I texted my midwife dramatic updates.

8:57 PM: Yes, these are the REAL deal. I get that now. 

9:03 PM: BLOODY SHOW! 

10:30 PM: I might need an epidural

By midnight, I wasn’t texting any more. I was in the shower, letting the hot water drain over my belly, which was the only position that brought any comfort. By 1:00 a.m., it was “time.” In home birth parlance, that only means more waiting.

This is where my birth experience really started to diverge. Not having to go anywhere was a good thing but at the same time, it felt wrong. I like to be in motion. I like to propel myself forward and solve problems. Being at home felt too passive.

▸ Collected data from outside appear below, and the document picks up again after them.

SPAG16, SPAG17, SPAG4, SPAG5, SPAG6, SPAG7, SPAG8, SPAG9, SPANXB1, SPANXC, SPANXD, SPANXN4, SPARC, SPARCL1, SPART, SPAST, SPATA12, SPATA17, SPATA18, SPATA2, SPATA20, SPATA21, SPATA24, SPATA25, SPATA2L,
SPATA31D1, SPATA31F1, SPATA31G1, SPATA31H1, SPATA31J1, SPATA32, SPATA33, SPATA45, SPATA46, SPATA6, SPATA6L, SPATA7, SPATA9, SPATC1, SPATC1L, SPATS2, SPATS2L, SPC24, SPC25, SPCS1, SPCS2, SPCS3, SPDL1, SPDYC, SPDYE1,
SPDYE2, SPDYE4, SPECC1, SPECC1L, SPEF1, SPEF2, SPEG, SPEN, SPG11, SPG21, SPG7, SPHK1, SPHK2, SPHKAP, SPI1, SPIC, SPICE1, SPIDR, SPIN1, SPIN2A, SPIN2B, SPIN3, SPIN4, SPINDOC, SPINK13,
SPINK5, SPINK6, SPINK8, SPINK9, SPIRE1, SPIRE2, SPMAP1, SPMIP3, SPMIP4, SPMIP5, SPMIP6, SPMIP7, SPNS1, SPNS2, SPOCK1, SPOCK2, SPOCK3, SPON2, SPOP, SPOPL, SPOUT1, SPP1, SPP2, SPPL2A, SPPL3,
SPR, SPRED1, SPRED2, SPRING1, SPRTN, SPRY1, SPRY2, SPRY3, SPRY4, SPRYD3, SPRYD4, SPRYD7, SPSB1, SPSB3, SPSB4, SPTA1, SPTAN1, SPTB, SPTBN1, SPTBN2, SPTBN4, SPTBN5, SPTLC1, SPTLC2, SPTLC3,
SPTSSA, SPTY2D1, SPX, SPZ1, SQLE, SQOR, SQSTM1, SRA1, SRARP, SRBD1, SRC, SRCAP, SRCIN1, SRD5A1, SRD5A3, SREBF1, SREBF2, SREK1, SREK1IP1, SRF, SRFBP1, SRGAP1, SRGAP2, SRGAP3, SRGN,
SRI, SRL, SRM, SRMS, SRP14, SRP19, SRP54, SRP68, SRP72, SRP9, SRPK1, SRPK2, SRPK3, SRPRA, SRPRB, SRPX, SRPX2, SRR, SRRD, SRRM1, SRRM2, SRRM3, SRRM4, SRRM5, SRRT,
SRSF1, SRSF10, SRSF11, SRSF12, SRSF2, SRSF3, SRSF4, SRSF5, SRSF6, SRSF7, SRSF9, SS18, SS18L1, SS18L2, SSB, SSBP1, SSBP2, SSBP3, SSBP4, SSC4D, SSC5D, SSH1, SSH2, SSH3, SSMEM1,
SSNA1, SSPN, SSR1, SSR2, SSR3, SSR4, SSRP1, SST, SSTR1, SSTR2, SSU72, SSX1, SSX2, SSX2B, SSX2IP, SSX3, SSX4, SSX5, ST13, ST14, ST18, ST20, ST3GAL1, ST3GAL2, ST3GAL3,
ST3GAL4, ST3GAL5, ST3GAL6, ST6GAL1, ST6GAL2, ST6GALNAC1, ST6GALNAC2, ST6GALNAC3, ST6GALNAC4, ST6GALNAC5, ST6GALNAC6, ST7, ST7-OT4, ST7L, ST8SIA1, ST8SIA3, ST8SIA4, ST8SIA5, ST8SIA6, STAB1, STAB2, STAC, STAC2, STAG1, STAG2,
STAG3, STAM, STAM2, STAMBP, STAMBPL1, STAP2, STAR, STARD10, STARD13, STARD3, STARD3NL, STARD4, STARD5, STARD6, STARD7, STARD8, STARD9, STAT1, STAT2, STAT3, STAT4, STAT5A, STAT5B, STAT6, STATH,
STAU1, STAU2, STBD1, STC1, STC2, STEAP1, STEAP2, STEAP3, STEAP4, STEEP1, STIM1, STIM2, STIMATE-MUSTN1, STING1, STIP1, STK10, STK11, STK11IP, STK16, STK17A, STK17B, STK25, STK26, STK3, STK31,
STK32A, STK32B, STK32C, STK33, STK35, STK36, STK38, STK38L, STK39, STK4, STK40, STKLD1, STMN1, STMN2, STMN3, STMN4, STN1, STOM, STOML1, STOML2, STOML3, STON1, STON2, STOX1, STPG1,
STPG4, STRA13, STRA6, STRADB, STRAP, STRBP, STRC, STRIP1, STRIP2, STRN, STRN3, STRN4, STS, STT3A, STT3B, STUB1, STX10, STX11, STX12, STX16, STX17, STX18, STX19, STX1A, STX2,
STX3, STX4, STX5, STX6, STX7, STX8, STXBP1, STXBP2, STXBP3, STXBP4, STXBP5, STXBP5L, STXBP6, STYX, STYXL1, SUB1, SUCLA2, SUCLG1, SUCLG2, SUCNR1, SUCO, SUDS3, SUFU, SUGCT, SUGP1,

“When is she going to be here?” I moaned to my husband as the hot water meant to fill the birthing tub (the one I wasn’t allowed to enter before she arrived) drained over my swollen belly.

By the time the midwives pulled into the driveway, I was deep in transition. They knew I was close and hurried, hooking up the hose to the bathtub, running it to the birthing tub, and filling it quickly. I was in the bedroom. Alone.

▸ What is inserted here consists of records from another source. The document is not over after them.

corticotropin receptor activity
Macaca mulatta, Gene Ontology annotations

Combining with corticotropin to initiate a change in cell activity.

Identifier: GO:0004978
Synonyms: ACTH receptor activity; adrenocorticotropic hormone receptor activity; adrenocorticotropin receptor activity
Parent terms: is a melanocortin receptor activity; is a neuropeptide receptor activity
Aspect: molecular function
Evidence codes: IEA electronic annotation

Genes annotated directly (3):
- A0A1I7Q488: enables, IEA
- MC3R (melanocortin 3 receptor): enables, IEA
- MC4R (melanocortin 4 receptor): enables, IEA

“No, no, no, no,” I shouted.

“Yes, yes, yes, yes,” my midwife shouted from the other room. I heard my husband complaining about the cold water filling the tub. He was cursing. Stressed.

“What now?”

“Let’s boil some water,” my midwife suggested. And so he did. Later, he said he felt like it was 1931. There he was, in our 1920’s built Colonial, in the middle of winter, boiling water for a birth. They couldn’t boil it fast enough.

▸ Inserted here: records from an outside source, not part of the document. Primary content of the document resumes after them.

Organism: Drosophila melanogaster
Source: TFLink, small- and large-scale evidence

Targets (71):
- brwl (brickwall)
- CG10347 (uncharacterized protein)
- CG11857 (uncharacterized protein)
- CG13390 (uncharacterized protein)
- CG13390-RA
- CG13921 (uncharacterized protein)
- CG13921-RC
- CG15646 (uncharacterized protein)
- CG15646-RA
- CG15771 (uncharacterized protein)
- CG1602 (uncharacterized protein)
- CG16971
- CG17294 (uncharacterized protein)
- CG1888 (uncharacterized protein)
- CG34126 (uncharacterized protein)
- CG34126-RB
- CG34417 (uncharacterized protein)
- CG3788 (uncharacterized protein)
- CG4440 (uncharacterized protein)
- CG5611 (uncharacterized protein)
- CG5828 (uncharacterized protein)
- CG8079 (uncharacterized protein)
- CG8892 (uncharacterized protein)
- CG9399 (uncharacterized protein)
- Chro (Chromator)
- CIA30 (Complex I intermediate-associated protein, 30 kDa)
- Dp1 (Dodeca-satellite-binding protein 1)
- E(spl)m2-BFM (Enhancer of split m2, Bearded family member)
- eIF2Bbeta (eukaryotic translation initiation factor 2B subunit beta)
- EMC6 (ER membrane protein complex subunit 6)
- Fkbp14 (FK506-binding protein 14)
- for (foraging)
- Gapdh2 (Glyceraldehyde 3 phosphate dehydrogenase 2)
- gb (genderblind)
- GstE13 (Glutathione S transferase E13)
- HmgZ (HMG protein Z)
- Hr96 (Hormone receptor-like in 96)
- imd (immune deficiency)
- l(2)k01209 (lethal (2) k01209)
- lama (lamina ancestor)
- lin-52 (lin-52)
- LPCAT (Lysophosphatidylcholine acyltransferase)
- LRP1 (LDL receptor protein 1)
- Mon1 (Monensin sensitivity 1)
- Mppe (Metallophosphoesterase)
- mRpL4 (mitochondrial ribosomal protein L4)
- mRpL41 (mitochondrial ribosomal protein L41)
- mRpS2 (mitochondrial ribosomal protein S2)
- Mtl (Mig-2-like)
- nac (neuronally altered carbohydrate)
- nebu (nebulosa)
- osp (outspread)
- Patsas (patsas)
- pds5 (precocious dissociation of sisters 5)
- ph-p (polyhomeotic proximal)
- PIG-G (Phosphatidylinositol glycan anchor biosynthesis class G)
- pigs (pickled eggs)
- ptc (patched)
- pyx (pyrexia)
- RhoGEF4 (Rho guanine nucleotide exchange factor 4)
- Rint1 (RAD50 interactor 1)
- RluA-1 (RluA pseudouridine synthase 1)
- Shc (SHC-adaptor protein)
- Sk2 (Sphingosine kinase 2)
- Smyd4-3 (SET and MYND domain containing, class 4, member 3)
- Src64B (Src oncogene at 64B)
- Ssl1 (Suppressor of stem-loop mutation)
- ThrRS (Threonyl-tRNA synthetase)
- Tina-1 (Troponin C-akin-1)
- Ugalt (UDP-galactose transporter)
- wech (wech)

Transcription factor: CG17822 (uncharacterized protein)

I had sworn my birth wouldn’t happen on our brand new King-size bed, but the urge to push was overwhelming. Goodbye birthing tub. Hello Tempur-Pedic bed. Let’s hope the waterproof sheets hold. My midwives stripped the bed and the next thing I knew, my husband was holding my legs and the baby was coming out.

It hurt. The “ring of fire” burns, even in the comfort of your own home. But my baby was born in a different way.

She emerged into a room full of love and warmth. She was wrapped in a towel, brought to my chest, and allowed to sit there while the cord stopped pulsing. Once she was out, my older kids came in immediately. We all cuddled close, just as the light of morning streamed in through the shades. There were no beeping machines, no time limits. There was no shift change or cadre of new nurses stampeding in to check on me.

This is why people choose home births.

My birth was fine, hemorrhage-and-danger-free. There was no fetal distress. She was perfect. A year later, she still is. I am so grateful to have had so many great options for a healthy birth and also so happy we chose the one we did.

“In the end, the only ‘ideal birth’ is one in which the mother herself feels like she had had one,” says Dodge. Exactly.